Unfolding events in a number of countries in the Middle East and North Africa region presage a time of change for many of them. Whilst we cannot know exactly how these events will ultimately impact on the economies of the region nor its business activity in the short term, we nevertheless remain confident that the Group will not be adversely affected in light of its fundamental soundness and financial strength

BL: Some people say that Islamic banks have not been creative enough in generating new products and have merely repackaged conventional products. Do you think Islamic banking is creatively challenged?
Sheikh Kamel: I disagree. In fact, it is the opposite. It is my belief that Islamic Financial Services Industry itself is an innovative initiative.  We are more creative than conventional banks. How many innovative products have conventional banks brought to the market in the past 30 years?  But Islamic banks are bringing entirely new Shari’a-compliant products into the market which the others now copying. We are the creative ones. But still there are gaps in our product menu. You can never stop putting forward new ideas. Mortgage loans, for example, is one growing area that Islamic banks have yet to fully explore. I am always supporting the view that the Islamic Finance Industry – despite contemporary challenges – is capable of developing initiatives required to adapt to any economic or legal changes.
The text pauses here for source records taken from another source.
# Nucleotide metabolism > pyrimidines > de novo biosynthesis > UMP synthase

Organism: Quercus lobata
Source: MapMan bin assignment (PLAZA 5.0)

Genes assigned to this bin (3):
- QL04p014894
- QL04p014886
- LOC115987785 (uridine 5'-monophosphate synthase-like)

Identifier: 6.2.1.5
Parent terms: is a Nucleotide metabolism > pyrimidines > de novo biosynthesis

BL: What other areas are under-developed in Islamic finance; Where would you like to see more innovation, sophistication and growth in Islamic financial products and transactions?
Sheikh Kamel: Like any other Banking Business, our Industry faces different challenges that need continuous care. At the top of these is the need to expand the current Islamic Financial basket of Products. There is a need for more Islamic Financial Institutions with investment banking focus to develop Islamic Capital markets and to actively participate in project finance type of activities. The industry needs to expand in Sukuk issuance and other related money market products. I have noticed that the Islamic Financial Institutions have already started addressing the liquidity management issue by introducing new products – they no longer depend on the International commodity Murabaha – which is proof that the sector is improving. Furthermore, patrons and practitioners of the Industry need to pay more attention to Shari’a compliance, and particularly, I want to emphasise on the importance of creating new products that meet the requirements of their customer segments at one level, as well as meet the three Shari’a requirements for structuring new products at another level. The three Shari’a requirements for structuring being, - the purpose, the mechanism and the end result that adds value to the wealth or income of the societies in which they are operating in.
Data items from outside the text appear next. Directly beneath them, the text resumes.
# Carbon fixation pathways in prokaryotes - Guyparkeria halophila
KEGG pathway ghl00720
Organism: Guyparkeria halophila (Prokaryotes > Bacteria > other Gammaproteobacteria > Guyparkeria)
Class: Metabolism > Energy metabolism

[Phosphate acetyltransferase-acetate kinase pathway, acetyl-CoA => acetate (module M00579, complete in this genome)]
1. Acetyl-CoA <=> Acetyl phosphate. Acetyl-CoA + Orthophosphate <=> CoA + Acetyl phosphate (R00230, EC 2.3.1.8). Catalysed by phosphate acetyltransferase: GM160_03135.
2. Acetyl phosphate <=> Acetate. ATP + Acetate <=> ADP + Acetyl phosphate (R00315, EC 2.7.2.1). Catalysed by acetate kinase: GM160_10405.

[Further reactions]
* Acetyl-CoA => Malonyl-CoA. ATP + Acetyl-CoA + HCO3- <=> ADP + Orthophosphate + Malonyl-CoA (R00742, EC 6.4.1.2). Catalysed by acetyl-CoA carboxylase, biotin carboxylase subunit: accC (GM160_02820); acetyl-CoA carboxylase carboxyl transferase subunit alpha: GM160_07475; acetyl-CoA carboxylase carboxyl transferase subunit beta: GM160_05400; acetyl-CoA carboxylase biotin carboxyl carrier protein: GM160_02825.
* Fumarate <=> (S)-Malate. (S)-Malate <=> Fumarate + H2O (R01082, EC 4.2.1.2). Catalysed by fumarate hydratase, class II: aspA (GM160_09020).
* Pyruvate => Phosphoenolpyruvate. ATP + Pyruvate + H2O <=> AMP + Phosphoenolpyruvate + Orthophosphate (R00199, EC 2.7.9.2). Catalysed by pyruvate, water dikinase: ppsA (GM160_07060).
* Phosphoenolpyruvate => Oxaloacetate. Orthophosphate + Oxaloacetate <=> H2O + Phosphoenolpyruvate + CO2 (R00345, EC 4.1.1.31). Catalysed by phosphoenolpyruvate carboxylase: GM160_06545.
* Succinate => Succinyl-CoA. ATP + Succinate + CoA <=> ADP + Orthophosphate + Succinyl-CoA (R00405, EC 6.2.1.5). Catalysed by succinyl-CoA synthetase alpha subunit: sucD (GM160_10845).
* 2-Oxoglutarate => Isocitrate. Isocitrate + NADP+ <=> 2-Oxoglutarate + CO2 + NADPH + H+ (R00267, EC 1.1.1.42). Catalysed by isocitrate dehydrogenase: GM160_02885.
* Isocitrate => cis-Aconitate. Isocitrate <=> cis-Aconitate + H2O (R01900, EC 4.2.1.3). Catalysed by aconitate hydratase 2 / 2-methylisocitrate dehydratase: acnB (GM160_07615).
* cis-Aconitate => Citrate. Citrate <=> cis-Aconitate + H2O (R01325, EC 4.2.1.3). Catalysed by aconitate hydratase 2 / 2-methylisocitrate dehydratase: acnB.
* 10-Formyltetrahydrofolate => 5,10-Methenyltetrahydrofolate. 5,10-Methenyltetrahydrofolate + H2O <=> 10-Formyltetrahydrofolate + H+ (R01655, EC 3.5.4.9). Catalysed by methylenetetrahydrofolate dehydrogenase (NADP+) / methenyltetrahydrofolate cyclohydrolase: folD (GM160_08705).
* 5,10-Methenyltetrahydrofolate => 5,10-Methylenetetrahydrofolate. 5,10-Methylenetetrahydrofolate + NADP+ <=> 5,10-Methenyltetrahydrofolate + NADPH (R01220, EC 1.5.1.5). Catalysed by methylenetetrahydrofolate dehydrogenase (NADP+) / methenyltetrahydrofolate cyclohydrolase: folD.
* 5,10-Methylenetetrahydrofolate => 5-Methyltetrahydrofolate. 5-Methyltetrahydrofolate + NAD+ <=> 5,10-Methylenetetrahydrofolate + NADH + H+ (R07168, EC 1.5.1.54). Catalysed by methylenetetrahydrofolate reductase (NADH): metF (GM160_10820).
* Acetate => Acetyl-CoA. ATP + Acetate + CoA <=> AMP + Diphosphate + Acetyl-CoA (R00235, EC 6.2.1.1). Catalysed by acetyl-CoA synthetase: acs (GM160_01700).

[Modules complete in this genome]
* Phosphate acetyltransferase-acetate kinase pathway, acetyl-CoA => acetate (M00579)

BL: The fast growth of the Islamic finance sector has clearly thrown up some challenges, not least of which is in human resources, both as financiers and to sit on Sharia boards. What are your views on this?
Sheikh Kamel: As you said Islamic Banking has always been growing at a fast rate. But with such rapid growth, you need to build supporting institutions at the industry level. These are needed to address non-core challenges such as R&D and shortage of specialists in Islamic Banking.